S’agissant de la décision portant obligation de quitter le territoire français :
— elle est illégale en raison de l’illégalité de la décision de refus de titre qu’elle assortit ;
— elle est insuffisamment motivée ;
— elle méconnaît les stipulations de l’article 8 de la convention européenne de sauvegarde des droits de l’homme et des libertés fondamentales ;
— elle est entachée d’une erreur manifeste dans l’appréciation de ses conséquences sur sa situation personnelle ;
S’agissant de la décision fixant le pays de destination :
— elle est illégale en raison de l’illégalité de l’obligation de quitter le territoire français ;
— elle est entachée d’une insuffisance de motivation ;
— elle n’a pas été précédée d’un examen particulier de sa situation personnelle ;
— elle méconnaît l’article L. 721-4 du code de l’entrée et du séjour des étrangers et du droit d’asile dès lors qu’il est légalement admissible en Allemagne.
Par un mémoire en défense enregistré le 3 mars 2025, le préfet de police, représenté par Me Tomasi, conclut au rejet de la requête.
Il fait valoir que les moyens soulevés par M. C ne sont pas fondés.
Vu les autres pièces du dossier.
Vu :
— la convention européenne de sauvegarde des droits de l’homme et des libertés fondamentales ;
— le code de l’entrée et du séjour des étrangers et du droit d’asile ;
— le code de justice administrative.
Par une ordonnance du 18 février 2025, la clôture de l’instruction a été fixée au 18 mars 2025.
La présidente de la formation de jugement a dispensé la rapporteure publique, sur sa proposition, de prononcer des conclusions à l’audience.
Les parties ont été régulièrement averties du jour de l’audience.
Ont été entendus au cours de l’audience publique :
— le rapport de Mme Topin ;
— et les observations de Me Place substituant Me Abderrezak représentant M. C.
Considérant ce qui suit :
1. M. C, ressortissant américain né le 22 décembre 1969 et entré en France le 10 janvier 2021 selon ses déclarations, a sollicité, le 30 avril 2024, la délivrance d’un titre de séjour sur le fondement des dispositions de l’article L. 423-23 du code de l’entrée et du séjour des étrangers et du droit d’asile. Par un arrêté du 7 janvier 2025, le préfet de police a refusé de lui délivrer un titre de séjour, l’a obligé à quitter le territoire français dans le délai de trente jours et a fixé le pays de destination. M. C demande l’annulation de cet arrêté.
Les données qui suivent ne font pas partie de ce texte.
- [Benzo(a)pyrene co-treated with benz(a)anthracene co-treated with benzo(b)fluoranthene co-treated with the compound] results in increased expression of SLC35G2 mRNA (PMID 27858113)
- [Benzo(a)pyrene co-treated with benz(a)anthracene co-treated with benzo(b)fluoranthene co-treated with the compound] results in decreased expression of SLC45A4 mRNA (PMID 27858113)
- [Benzo(a)pyrene co-treated with benz(a)anthracene co-treated with benzo(b)fluoranthene co-treated with the compound] results in increased expression of SLC46A3 mRNA (PMID 27858113)
- [Benzo(a)pyrene co-treated with benz(a)anthracene co-treated with benzo(b)fluoranthene co-treated with the compound] results in decreased expression of SLC5A12 mRNA (PMID 27858113)
- [Benzo(a)pyrene co-treated with benz(a)anthracene co-treated with benzo(b)fluoranthene co-treated with the compound] results in decreased expression of SLC5A3 mRNA (PMID 27858113)
- [Benzo(a)pyrene co-treated with benz(a)anthracene co-treated with benzo(b)fluoranthene co-treated with the compound] results in increased expression of SLC66A3 mRNA (PMID 27858113)
- [Benzo(a)pyrene co-treated with benz(a)anthracene co-treated with benzo(b)fluoranthene co-treated with the compound] results in decreased expression of SLC8A1 mRNA (PMID 27858113)
- [Benzo(a)pyrene co-treated with benz(a)anthracene co-treated with benzo(b)fluoranthene co-treated with the compound] results in decreased expression of SMARCA5-PS mRNA (PMID 27858113)
- [Benzo(a)pyrene co-treated with benz(a)anthracene co-treated with benzo(b)fluoranthene co-treated with the compound] results in increased expression of SMPD2 mRNA (PMID 27858113)
- [Benzo(a)pyrene co-treated with benz(a)anthracene co-treated with benzo(b)fluoranthene co-treated with the compound] results in decreased expression of SNAP23 mRNA (PMID 27858113)
- [Benzo(a)pyrene co-treated with benz(a)anthracene co-treated with benzo(b)fluoranthene co-treated with the compound] results in increased expression of SNAP47 mRNA (PMID 27858113)
- [Benzo(a)pyrene co-treated with benz(a)anthracene co-treated with benzo(b)fluoranthene co-treated with the compound] results in decreased expression of SNORD123 mRNA (PMID 27858113)
- [Benzo(a)pyrene co-treated with benz(a)anthracene co-treated with benzo(b)fluoranthene co-treated with the compound] results in decreased expression of SNTB1 mRNA (PMID 27858113)
- [Benzo(a)pyrene co-treated with benz(a)anthracene co-treated with benzo(b)fluoranthene co-treated with the compound] results in increased expression of SORD mRNA (PMID 27858113)
- [Benzo(a)pyrene co-treated with benz(a)anthracene co-treated with benzo(b)fluoranthene co-treated with the compound] results in decreased expression of SOX17 mRNA (PMID 27858113)
- [Benzo(a)pyrene co-treated with benz(a)anthracene co-treated with benzo(b)fluoranthene co-treated with the compound] results in increased expression of SOX4 mRNA (PMID 27858113)
- [Benzo(a)pyrene co-treated with benz(a)anthracene co-treated with benzo(b)fluoranthene co-treated with the compound] results in increased expression of SPC25 mRNA (PMID 27858113)
- [Benzo(a)pyrene co-treated with benz(a)anthracene co-treated with benzo(b)fluoranthene co-treated with the compound] results in decreased expression of SPCS2 mRNA (PMID 27858113)
- [Benzo(a)pyrene co-treated with benz(a)anthracene co-treated with benzo(b)fluoranthene co-treated with the compound] results in decreased expression of SPIN1 mRNA (PMID 27858113)
- [Benzo(a)pyrene co-treated with benz(a)anthracene co-treated with benzo(b)fluoranthene co-treated with the compound] results in decreased expression of SPON2 mRNA (PMID 27858113)
- [Benzo(a)pyrene co-treated with benz(a)anthracene co-treated with benzo(b)fluoranthene co-treated with the compound] results in decreased expression of SPTBN1 mRNA (PMID 27858113)
- [Benzo(a)pyrene co-treated with benz(a)anthracene co-treated with benzo(b)fluoranthene co-treated with the compound] results in increased expression of SRGN mRNA (PMID 27858113)
- [Benzo(a)pyrene co-treated with benz(a)anthracene co-treated with benzo(b)fluoranthene co-treated with the compound] results in increased expression of SRPK3 mRNA (PMID 27858113)
- [Benzo(a)pyrene co-treated with benz(a)anthracene co-treated with benzo(b)fluoranthene co-treated with the compound] results in decreased expression of SRRM2 mRNA (PMID 27858113)
- [Benzo(a)pyrene co-treated with benz(a)anthracene co-treated with benzo(b)fluoranthene co-treated with the compound] results in decreased expression of SSB mRNA (PMID 27858113)
- [Benzo(a)pyrene co-treated with benz(a)anthracene co-treated with benzo(b)fluoranthene co-treated with the compound] results in increased expression of SSPN mRNA (PMID 27858113)
- [Benzo(a)pyrene co-treated with benz(a)anthracene co-treated with benzo(b)fluoranthene co-treated with the compound] results in decreased expression of SSR3 mRNA (PMID 27858113)
- [Benzo(a)pyrene co-treated with benz(a)anthracene co-treated with benzo(b)fluoranthene co-treated with the compound] results in decreased expression of ST6GALNAC1 mRNA (PMID 27858113)
- [Benzo(a)pyrene co-treated with benz(a)anthracene co-treated with benzo(b)fluoranthene co-treated with the compound] results in increased expression of ST8SIA4 mRNA (PMID 27858113)
- [Benzo(a)pyrene co-treated with benz(a)anthracene co-treated with benzo(b)fluoranthene co-treated with the compound] results in decreased expression of STAU2 mRNA (PMID 27858113)
- [Benzo(a)pyrene co-treated with benz(a)anthracene co-treated with benzo(b)fluoranthene co-treated with the compound] results in increased expression of STFA1 mRNA (PMID 27858113)
- [Benzo(a)pyrene co-treated with benz(a)anthracene co-treated with benzo(b)fluoranthene co-treated with the compound] results in decreased expression of SYNE2 mRNA (PMID 27858113)
- [Benzo(a)pyrene co-treated with benz(a)anthracene co-treated with benzo(b)fluoranthene co-treated with the compound] results in decreased expression of SYT10 mRNA (PMID 27858113)
- [Benzo(a)pyrene co-treated with benz(a)anthracene co-treated with benzo(b)fluoranthene co-treated with the compound] results in decreased expression of SYT15 mRNA (PMID 27858113)
- [Benzo(a)pyrene co-treated with benz(a)anthracene co-treated with benzo(b)fluoranthene co-treated with the compound] results in decreased expression of TAB2 mRNA (PMID 27858113)
- [Benzo(a)pyrene co-treated with benz(a)anthracene co-treated with benzo(b)fluoranthene co-treated with the compound] results in decreased expression of TAF1 mRNA (PMID 27858113)
- [Benzo(a)pyrene co-treated with benz(a)anthracene co-treated with benzo(b)fluoranthene co-treated with the compound] results in increased expression of TAP1 mRNA (PMID 27858113)
- [Benzo(a)pyrene co-treated with benz(a)anthracene co-treated with benzo(b)fluoranthene co-treated with the compound] results in decreased expression of TBX21 mRNA (PMID 27858113)
- [Benzo(a)pyrene co-treated with benz(a)anthracene co-treated with benzo(b)fluoranthene co-treated with the compound] results in decreased expression of TCEA3 mRNA (PMID 27858113)
- [Benzo(a)pyrene co-treated with benz(a)anthracene co-treated with benzo(b)fluoranthene co-treated with the compound] results in increased expression of TCF19 mRNA (PMID 27858113)
- [Benzo(a)pyrene co-treated with benz(a)anthracene co-treated with benzo(b)fluoranthene co-treated with the compound] results in decreased expression of TCF7L2 mRNA (PMID 27858113)
- [Benzo(a)pyrene co-treated with benz(a)anthracene co-treated with benzo(b)fluoranthene co-treated with the compound] results in decreased expression of TCOF1 mRNA (PMID 27858113)
- [Benzo(a)pyrene co-treated with benz(a)anthracene co-treated with benzo(b)fluoranthene co-treated with the compound] results in increased expression of TDRP mRNA (PMID 27858113)
- [Benzo(a)pyrene co-treated with benz(a)anthracene co-treated with benzo(b)fluoranthene co-treated with the compound] results in increased expression of TEC mRNA (PMID 27858113)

Sur les conclusions à fin d’annulation
En ce qui concerne la légalité de la décision de refus de titre de séjour :
2. En premier lieu, par un arrêté n° 2025-00002 du 2 janvier 2025, régulièrement publié au recueil des actes administratifs spécial de la préfecture de police de Paris le même jour, le préfet de police a donné délégation à Mme B A, administratrice de l’Etat du deuxième grade, cheffe du service de l’administration des étrangers et adjointe à la préfète déléguée à l’immigration, pour signer tous arrêtés et décisions dans la limite de ses attributions, en cas d’absence ou d’empêchement des autres délégataires, sans qu’il ressorte des pièces du dossier que ces derniers n’aient pas été absents ou empêchés lorsqu’elle a signé la décision attaquée. Par suite, le moyen tiré de l’incompétence de son signataire doit être écarté.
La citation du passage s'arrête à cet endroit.